Ortholog: diacylglycerol kinase (ATP)
KEGG ortholog K07029
Symbol: dagK
EC: 2.7.1.107

Reactions catalysed
* ATP + 1,2-Diacyl-sn-glycerol <=> ADP + Phosphatidate (R02240)

Pathways
* Glycerolipid metabolism (map00561)
* Glycerophospholipid metabolism (map00564)
* Metabolic pathways (map01100)
* Biosynthesis of secondary metabolites (map01110)

Functional classification
* Enzymes > 2. Transferases > 2.7  Transferring phosphorus-containing groups > 2.7.1  Phosphotransferases with an alcohol group as acceptor > 2.7.1.107  diacylglycerol kinase (ATP)

Genes in model organisms
* Bacillus subtilis subsp. subtilis 168: yerQ
* Mycobacterium tuberculosis H37Rv: Rv2252

Cross-references
* COG: COG1597
* GO: 0004143

References
* Owens RM et al. M. tuberculosis Rv2252 encodes a diacylglycerol kinase involved in the biosynthesis of phosphatidylinositol mannosides (PIMs). Mol Microbiol 60:1152-63 (2006) doi:10.1111/j.1365-2958.2006.05174.x
* Matsuoka S et al. The Bacillus subtilis essential gene dgkB is dispensable in mutants with defective lipoteichoic acid synthesis. Genes Genet Syst 86:365-76 (2011) doi:10.1266/ggs.86.365
ribitol + NADP(+) = D-ribose + NADPH + H(+)
Rhea reaction RHEA:59932

Participants:
- ribitol: CHEBI:15963; formula C5H12O5, charge 0; SMILES OC[C@@H](O)[C@@H](O)[C@@H](O)CO
- NADP(+) [NADP(3−)]: CHEBI:58349; formula C21H25N7O17P3, charge -3; SMILES NC(=O)c1ccc[n+]([C@@H]2O[C@H](COP(=O)([O-])OP(=O)([O-])OC[C@H]3O[C@@H](n4cnc5c(N)ncnc54)[C@H](OP(=O)([O-])[O-])[C@@H]3O)[C@@H](O)[C@H]2O)c1
- D-ribose [D-ribofuranose]: CHEBI:47013; formula C5H10O5, charge 0; SMILES OC[C@H]1OC(O)[C@H](O)[C@@H]1O
- NADPH [NADPH(4−)]: CHEBI:57783; formula C21H26N7O17P3, charge -4; SMILES NC(=O)C1=CN([C@@H]2O[C@H](COP(=O)([O-])OP(=O)([O-])OC[C@H]3O[C@@H](n4cnc5c(N)ncnc54)[C@H](OP(=O)([O-])[O-])[C@@H]3O)[C@@H](O)[C@H]2O)C=CC1
- H(+) [hydron]: CHEBI:15378; formula H, charge 1; SMILES [H+]
Reaction SMILES (left to right): OC[C@@H](O)[C@@H](O)[C@@H](O)CO.NC(=O)C1=CC=C[N+]([C@@H]2O[C@H](COP(=O)([O-])OP(=O)([O-])OC[C@H]3O[C@@H](N4C=NC5=C4N=CN=C5N)[C@H](OP(=O)([O-])[O-])[C@@H]3O)[C@@H](O)[C@H]2O)=C1>>OC[C@H]1OC(O)[C@H](O)[C@@H]1O.NC(=O)C1=CN([C@@H]2O[C@H](COP(=O)([O-])OP(=O)([O-])OC[C@H]3O[C@@H](N4C=NC5=C4N=CN=C5N)[C@H](OP(=O)([O-])[O-])[C@@H]3O)[C@@H](O)[C@H]2O)C=CC1.[H+]
Status: approved, chemically balanced.
Specific form of: an alditol + NADP(+) = an aldose + NADPH + H(+) (RHEA:12789)

Enzymes curated in Swiss-Prot (6 proteins, 6 organisms):
- Homo sapiens (Human): AKR1B1, Aldo-keto reductase family 1 member B1 (P15121; experimental; PMID:4402695)
- Bos taurus (Bovine): AKR1B1, Aldo-keto reductase family 1 member B1 (P16116; by similarity)
- Mus musculus (Mouse): Akr1b1, Aldo-keto reductase family 1 member B1 (P45376; by similarity)
- Oryctolagus cuniculus (Rabbit): AKR1B1, Aldo-keto reductase family 1 member B1 (P15122; by similarity)
- Rattus norvegicus (Rat): Akr1b1, Aldo-keto reductase family 1 member B1 (P07943; by similarity)
- Sus scrofa (Pig): AKR1B1, Aldo-keto reductase family 1 member B1 (P80276; by similarity)

Literature: PMID:4402695
Gene losses may contribute to subterranean adaptations in naked mole-rat and blind mole-rat
Gene losses may contribute to subterranean adaptations in naked mole-rat and blind mole-rat. Zhizhong Zheng, et al. BMC Biol. 2022;20:44. PMC8851862, F3

Functional convergences of gene losses between NMRs and BMRs in DDR pathway. A part of DNA damage response pathway is represented. Genes highlighted in green and blue are gene losses from NMRs and BMRs, respectively, and the gene highlighted in orange indicates shared gene loss between NMRs and BMRs

Automatic matches of the figure's words to Homo sapiens gene names (unchecked): NUDT16L1, ATM, TP53, SSB, CDK1, CDK6, CDK2, CDK4, ATR, NEK11, CDC25A, RAD51, DNA2
One subsystem of iEcSMS35_1347, a genome-scale metabolic model of Escherichia coli SMS-3-5: 4 reactions and 2 genes.

1. E. coli biomass objective function (iJO1366) - WT - with 53.95 GAM estimate
   0.000223 10-Formyltetrahydrofolate [cytosol] + 0.000223 2-Demethylmenaquinol 8 [cytosol] + 2.5e-05 [2Fe-2S] iron-sulfur cluster [cytosol] + 0.000248 [4Fe-4S] iron-sulfur cluster [cytosol] + 0.000223 5-Methyltetrahydrofolate [cytosol] + 0.000279 Acetyl-CoA [cytosol] + 0.000223 Adenosylcobalamin [cytosol] + 0.499149 L-Alanine [cytosol] + 0.000223 S-Adenosyl-L-methionine [cytosol] + 0.28742 L-Arginine [cytosol] + 0.234232 L-Asparagine [cytosol] + 0.234232 L-Aspartate [cytosol] + 54.12 ATP [cytosol] + 0.000116 Bis-molybdopterin guanine dinucleotide [cytosol] + 2e-06 Biotin [cytosol] + 0.004952 Calcium [cytosol] + 0.000223 Chorismate [cytosol] + 0.004952 Chloride [cytosol] + 0.002944 Cardiolipin (tetrahexadecanoyl, n-C16:0) [periplasm] + 0.00229 Cardiolipin (tetrahexadec-9-enoyl, n-C16:1) [periplasm] + 0.00118 Cardiolipin (tetraoctadec-11-enoyl, n-C18:1) [periplasm] + 0.000168 CoA [cytosol] + 2.4e-05 Co2+ [cytosol] + 0.008151 Core oligosaccharide lipid A [extracellular space] + 0.129799 CTP [cytosol] + 0.000674 Copper [cytosol] + 0.088988 L-Cysteine [cytosol] + 0.024805 DATP [cytosol] + 0.025612 DCTP [cytosol] + 0.025612 DGTP [cytosol] + 0.024805 DTTP [cytosol] + 0.000223 Enterochelin [cytosol] + 0.000223 FAD [cytosol] + 0.006388 Fe2+ [cytosol] + 0.007428 Iron (Fe3+) [cytosol] + 0.255712 L-Glutamine [cytosol] + 0.255712 L-Glutamate [cytosol] + 0.595297 Glycine [cytosol] + 0.154187 Glycogen [cytosol] + 0.000223 Reduced glutathione [cytosol] + 0.209121 GTP [cytosol] + 48.7529 H2O [cytosol] + 0.000223 Heme O [cytosol] + 0.092056 L-Histidine [cytosol] + 0.282306 L-Isoleucine [cytosol] + 0.18569 Potassium [cytosol] + 0.437778 L-Leucine [cytosol] + 3e-06 Lipoate (protein bound) [cytosol] + 0.333448 L-Lysine [cytosol] + 3.1e-05 Malonyl CoA [cytosol] + 0.149336 L-Methionine [cytosol] + 0.008253 Magnesium [cytosol] + 0.000223 5,10-Methylenetetrahydrofolate [cytosol] + 0.000658 Manganese [cytosol] + 7e-06 Molybdate [cytosol] + 7e-06 Molybdopterin cytosine dinucleotide [cytosol] + 7e-06 Molybdopterin guanine dinucleotide [cytosol] + 0.000223 Menaquinol 8 [cytosol] + 0.001345 Two linked disacharide tripeptide murein units (uncrosslinked, middle of chain) [periplasm] + 0.000605 Two disacharide linked murein units, tripeptide crosslinked tetrapeptide (A2pm->D-ala) (middle of chain) [periplasm] + 0.005381 Two linked disacharide tetrapeptide murein units (uncrosslinked, middle of chain) [periplasm] + 0.005448 Two disacharide linked murein units, tetrapeptide corsslinked tetrapeptide (A2pm->D-ala) (middle of chain) [periplasm] + 0.000673 Three disacharide linked murein units (tetrapeptide crosslinked tetrapeptide (A2pm->D-ala) & tetrapeptide corsslinked tetrapeptide (A2pm->D-ala)) (middle of chain) [periplasm] + 0.001787 NAD+ [cytosol] + 4.5e-05 NADH [cytosol] + 0.000112 NADP+ [cytosol] + 0.000335 NADPH [cytosol] + 0.012379 Ammonium [cytosol] + 0.000307 Nickel [cytosol] + 0.012366 Phosphatidylethanolamine (dihexadecanoyl, n-C16:0) [cytosol] + 0.031798 Phosphatidylethanolamine (dihexadecanoyl, n-C16:0) [periplasm] + 0.009618 Phosphatidylethanolamine (dihexadec-9enoyl, n-C16:1) [cytosol] + 0.024732 Phosphatidylethanolamine (dihexadec-9enoyl, n-C16:1) [periplasm] + 0.004957 Phosphatidylethanolamine (dioctadec-11-enoyl, n-C18:1) [cytosol] + 0.012747 Phosphatidylethanolamine (dioctadec-11-enoyl, n-C18:1) [periplasm] + 0.005707 Phosphatidylglycerol (dihexadecanoyl, n-C16:0) [cytosol] + 0.004892 Phosphatidylglycerol (dihexadecanoyl, n-C16:0) [periplasm] + 0.004439 Phosphatidylglycerol (dihexadec-9-enoyl, n-C16:1) [cytosol] + 0.003805 Phosphatidylglycerol (dihexadec-9-enoyl, n-C16:1) [periplasm] + 0.002288 Phosphatidylglycerol (dioctadec-11-enoyl, n-C18:1) [cytosol] + 0.001961 Phosphatidylglycerol (dioctadec-11-enoyl, n-C18:1) [periplasm] + 0.180021 L-Phenylalanine [cytosol] + 0.000223 Protoheme [cytosol] + 0.214798 L-Proline [cytosol] + 0.03327 Putrescine [cytosol] + 0.000223 Pyridoxal 5'-phosphate [cytosol] + 0.000223 Ubiquinol-8 [cytosol] + 0.000223 Riboflavin [cytosol] + 0.209684 L-Serine [cytosol] + 0.000223 Siroheme [cytosol] + 0.004126 Sulfate [cytosol] + 0.006744 Spermidine [cytosol] + 9.8e-05 Succinyl-CoA [cytosol] + 0.000223 5,6,7,8-Tetrahydrofolate [cytosol] + 0.000223 Thiamine diphosphate [cytosol] + 0.246506 L-Threonine [cytosol] + 0.055234 L-Tryptophan [cytosol] + 0.133993 L-Tyrosine [cytosol] + 5.5e-05 Undecaprenyl diphosphate [cytosol] + 0.140101 UTP [cytosol] + 0.411184 L-Valine [cytosol] + 0.000324 Zinc [cytosol] -> 53.95 ADP [cytosol] + 53.95 H+ [cytosol] + 53.9459 Phosphate [cytosol] + 0.749831 Diphosphate [cytosol]

2. E. coli biomass objective function (iJO1366) - core - with 53.95 GAM estimate
   0.000223 10-Formyltetrahydrofolate [cytosol] + 2.6e-05 [2Fe-2S] iron-sulfur cluster [cytosol] + 0.000223 2-Octaprenyl-6-hydroxyphenol [cytosol] + 0.00026 [4Fe-4S] iron-sulfur cluster [cytosol] + 0.513689 L-Alanine [cytosol] + 0.000223 S-Adenosyl-L-methionine [cytosol] + 0.295792 L-Arginine [cytosol] + 0.241055 L-Asparagine [cytosol] + 0.241055 L-Aspartate [cytosol] + 54.1248 ATP [cytosol] + 0.000122 Bis-molybdopterin guanine dinucleotide [cytosol] + 2e-06 Biotin [cytosol] + 0.005205 Calcium [cytosol] + 0.005205 Chloride [cytosol] + 0.000576 CoA [cytosol] + 2.5e-05 Co2+ [cytosol] + 0.133508 CTP [cytosol] + 0.000709 Copper [cytosol] + 0.09158 L-Cysteine [cytosol] + 0.026166 DATP [cytosol] + 0.027017 DCTP [cytosol] + 0.027017 DGTP [cytosol] + 0.026166 DTTP [cytosol] + 0.000223 FAD [cytosol] + 0.006715 Fe2+ [cytosol] + 0.007808 Iron (Fe3+) [cytosol] + 0.26316 L-Glutamine [cytosol] + 0.26316 L-Glutamate [cytosol] + 0.612638 Glycine [cytosol] + 0.215096 GTP [cytosol] + 48.6015 H2O [cytosol] + 0.094738 L-Histidine [cytosol] + 0.290529 L-Isoleucine [cytosol] + 0.195193 Potassium [cytosol] + 0.019456 KDO(2)-lipid IV(A) [extracellular space] + 0.450531 L-Leucine [cytosol] + 0.343161 L-Lysine [cytosol] + 0.153686 L-Methionine [cytosol] + 0.008675 Magnesium [cytosol] + 0.000223 5,10-Methylenetetrahydrofolate [cytosol] + 0.000691 Manganese [cytosol] + 7e-06 Molybdate [cytosol] + 0.013894 Two disacharide linked murein units, pentapeptide crosslinked tetrapeptide (A2pm->D-ala) (middle of chain) [periplasm] + 0.001831 NAD+ [cytosol] + 0.000447 NADP+ [cytosol] + 0.013013 Ammonium [cytosol] + 0.000323 Nickel [cytosol] + 0.017868 Phosphatidylethanolamine (dihexadecanoyl, n-C16:0) [cytosol] + 0.045946 Phosphatidylethanolamine (dihexadecanoyl, n-C16:0) [periplasm] + 0.054154 Phosphatidylethanolamine (dihexadec-9enoyl, n-C16:1) [cytosol] + 0.02106 Phosphatidylethanolamine (dihexadec-9enoyl, n-C16:1) [periplasm] + 0.185265 L-Phenylalanine [cytosol] + 0.000223 Protoheme [cytosol] + 0.221055 L-Proline [cytosol] + 0.000223 Pyridoxal 5'-phosphate [cytosol] + 0.000223 Riboflavin [cytosol] + 0.215792 L-Serine [cytosol] + 0.000223 Siroheme [cytosol] + 0.004338 Sulfate [cytosol] + 0.000223 5,6,7,8-Tetrahydrofolate [cytosol] + 0.000223 Thiamine diphosphate [cytosol] + 0.253687 L-Threonine [cytosol] + 0.056843 L-Tryptophan [cytosol] + 0.137896 L-Tyrosine [cytosol] + 5.5e-05 Undecaprenyl diphosphate [cytosol] + 0.144104 UTP [cytosol] + 0.423162 L-Valine [cytosol] + 0.000341 Zinc [cytosol] -> 53.95 ADP [cytosol] + 53.95 H+ [cytosol] + 53.9457 Phosphate [cytosol] + 0.773903 Diphosphate [cytosol]

3. ATP maintenance requirement, EC 3.6.1.5, 3.6.3.34, 3.6.3.20, 3.6.3.53, 3.6.3.8, 3.6.3.32, 3.6.4.12, 3.6.3.48, 3.6.3.40, 3.6.3.9, 3.6.3.23, 3.6.3.22, 3.6.3.54, 3.6.3.1, 3.6.1.8, 3.6.3.29, 3.6.3.17, 3.6.3.50, 3.6.3.39, 3.6.3.19, 3.6.3.4, 3.6.3.35, 3.6.3.16, 3.6.4.4, 3.6.3.37, 3.6.4.8, 3.6.3.31, 3.6.3.6, 3.6.4.5, 3.6.3.52, 3.6.3.2, 3.6.3.14, 3.6.3.51, 3.6.3.25, 3.6.3.38, 3.6.3.33, 3.6.3.43, 3.6.4.10, 3.6.4.13, 3.6.3.3, 3.6.3.10, 3.6.3.24, 3.6.3.44, 3.6.3.15, 3.6.3.5, 3.6.1.3, 3.6.1.15, 3.6.4.2, 3.6.4.3, 3.6.3.42, 3.6.3.11, 3.6.3.28, 3.6.3.30, 3.6.4.1, 3.6.4.11, 3.6.3.47, 3.6.4.6, 3.6.3.36, 3.6.3.21, 3.6.3.12, 3.6.3.18, 3.6.3.26, 3.6.3.27, 3.6.3.7, 3.6.4.9, 3.6.4.7, 3.6.3.46, 3.6.3.41, 3.6.3.49
   ATP + H2O -> ADP + H+ + Phosphate  (cytosol)

4. Nucleoside-triphosphatase (ATP), EC 3.6.1.5, 3.6.3.34, 3.6.3.20, 3.6.3.53, 3.6.3.8, 3.6.3.32, 3.6.4.12, 3.6.3.48, 3.6.3.40, 3.6.3.9, 3.6.3.23, 3.6.3.22, 3.6.3.54, 3.6.3.1, 3.6.1.8, 3.6.3.29, 3.6.3.17, 3.6.3.50, 3.6.3.39, 3.6.3.19, 3.6.3.4, 3.6.3.35, 3.6.3.16, 3.6.4.4, 3.6.3.37, 3.6.4.8, 3.6.3.31, 3.6.3.6, 3.6.4.5, 3.6.3.52, 3.6.3.2, 3.6.3.14, 3.6.3.51, 3.6.3.25, 3.6.3.38, 3.6.3.33, 3.6.3.43, 3.6.4.10, 3.6.4.13, 3.6.3.3, 3.6.3.10, 3.6.3.24, 3.6.3.44, 3.6.3.15, 3.6.3.5, 3.6.1.3, 3.6.1.15, 3.6.4.2, 3.6.4.3, 3.6.3.42, 3.6.3.11, 3.6.3.28, 3.6.3.30, 3.6.4.1, 3.6.4.11, 3.6.3.47, 3.6.4.6, 3.6.3.36, 3.6.3.21, 3.6.3.12, 3.6.3.18, 3.6.3.26, 3.6.3.27, 3.6.3.7, 3.6.4.9, 3.6.4.7, 3.6.3.46, 3.6.3.41, 3.6.3.49
   ATP + H2O -> ADP + H+ + Phosphate  (cytosol)
   Genes: hscC or rsgA

Subsystem: Biomass and maintenance functions
Huedig, M.; Maier, A.; Scherrers, I.; Seidel, L.; Jansen, E.E.; Mettler-Altmann, T.; Engqvist, M.K.; Maurino, V.G. Plants possess a cyclic mitochondrial metabolic pathway similar to the mammalian metabolic repair mechanism involving malate dehydrogenase and l-2-hydroxyglutarate dehydrogenase (2015), Plant Cell Physiol., 56, 1820-1830.
Organisms: Arabidopsis thaliana
Substrates and products: (R)-2-hydroxyglutarate + 2,6-dichlorophenolindophenol -> 2-oxoglutarate + reduced 2,6-dichlorophenolindophenol (3.7% activity compared to (S)-2-hydroxyglutarate); (S)-2-hydroxyglutarate + 2,6-dichlorophenolindophenol -> 2-oxoglutarate + reduced 2,6-dichlorophenolindophenol; the enzyme is not active in the presence of NAD+, NADP+, cytochrome c or O2, as well as glycolate, D-lactate and L-lactate
Cofactors: FAD
KM: 0.24 mM for (S)-2-hydroxyglutarate (at pH 7.4 and 30°C)
kcat: 613 s-1 for (S)-2-hydroxyglutarate (at pH 7.4 and 30°C)
Localisation: mitochondrion
Subunits: x * 46000, SDS-PAGE
Molecular weight: 46000 Da (x * 46000, SDS-PAGE)
pH optimum: 7.4
Purification: Ni2+-NTA agarose column chromatography
Names used: L-2HG dehydrogenase; L-2HGDH

Jansen, G.A.; Wanders, R.J. L-2-hydroxyglutarate dehydrogenase identification of a novel enzyme activity in rat and human liver. Implications for L-2-hydroxyglutaric acidemia (1993), Biochim. Biophys. Acta, 1225, 53-56 .
Organisms: Homo sapiens, Rattus norvegicus
Substrates and products: L-2-hydroxyglutarate + NAD+ -> 2-oxoglutarate + NADH + H+ [Homo sapiens, Rattus norvegicus]; no activity with 3-acetylpyridine adenine dinucleotide or NADP+ [Homo sapiens, Rattus norvegicus]
Cofactors: FAD [Homo sapiens, Rattus norvegicus]
KM: 0.2 mM for NAD+ (at pH 8.7 and 37°C) [Homo sapiens]; 0.4 mM for NAD+ (at pH 8.7 and 37°C) [Rattus norvegicus]; 4 mM for L-2-hydroxyglutarate (at pH 8.7 and 37°C) [Homo sapiens]; 13.3 mM for L-2-hydroxyglutarate (at pH 8.7 and 37°C) [Rattus norvegicus]
Specific activity: 0.0046 µmol/min/mg (at pH 8.7 and 37°C) [Rattus norvegicus]; 0.021 µmol/min/mg (at pH 8.7 and 37°C) [Homo sapiens]
Source tissue: liver [Homo sapiens, Rattus norvegicus]; no activity in heart, brain and skeletal muscle, cultured human skin fibroblasts and transformed lymphocyte [Homo sapiens]
pH range: 7.3-9.3 (the enzyme is active over a wide pH range (7.3-9.3) with no clear optimum) [Homo sapiens, Rattus norvegicus]
Names used: L-2-hydroxyglutarate dehydrogenase [Homo sapiens, Rattus norvegicus]

Hariharan, V.A.; Denton, T.T.; Paraszcszak, S.; McEvoy, K.; Jeitner, T.M.; Krasnikov, B.F.; Cooper, A.J. The enzymology of 2-hydroxyglutarate, 2-hydroxyglutaramate and 2-hydroxysuccinamate and their relationship to oncometabolites (2017), Biology, 6, E24 .
Organisms: Homo sapiens
Natural substrates and products: L-2-hydroxyglutarate + FAD => 2-oxoglutarate + FADH2; L-2-hydroxyglutarate + NAD+ <=> 2-oxoglutarate + NADH + H+
Function: malfunction (L-2-hydroxyglutaric aciduria is a rare inborn error of metabolism in the enzyme is defective)
Names used: L-2-HG dehydrogenase

Wanders, R. L-2-hydroxyglutaric aciduria normal L-2-hydroxyglutarate dehydrogenase activity in liver from two new patients (1997), J. Inherit. Metab. Dis., 20, 725-726 .
Organisms: Homo sapiens
Natural substrates and products: (S)-2-hydroxyglutarate + NAD+ -> 2-oxoglutarate + NADH + H+
Cofactors: NAD+ (dependent on)
Source tissue: liver
Names used: L-2-hydroxyglutarate dehydrogenase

———

Your answer should be a single number: the count of lines in the listing that contain the word "Homo".

12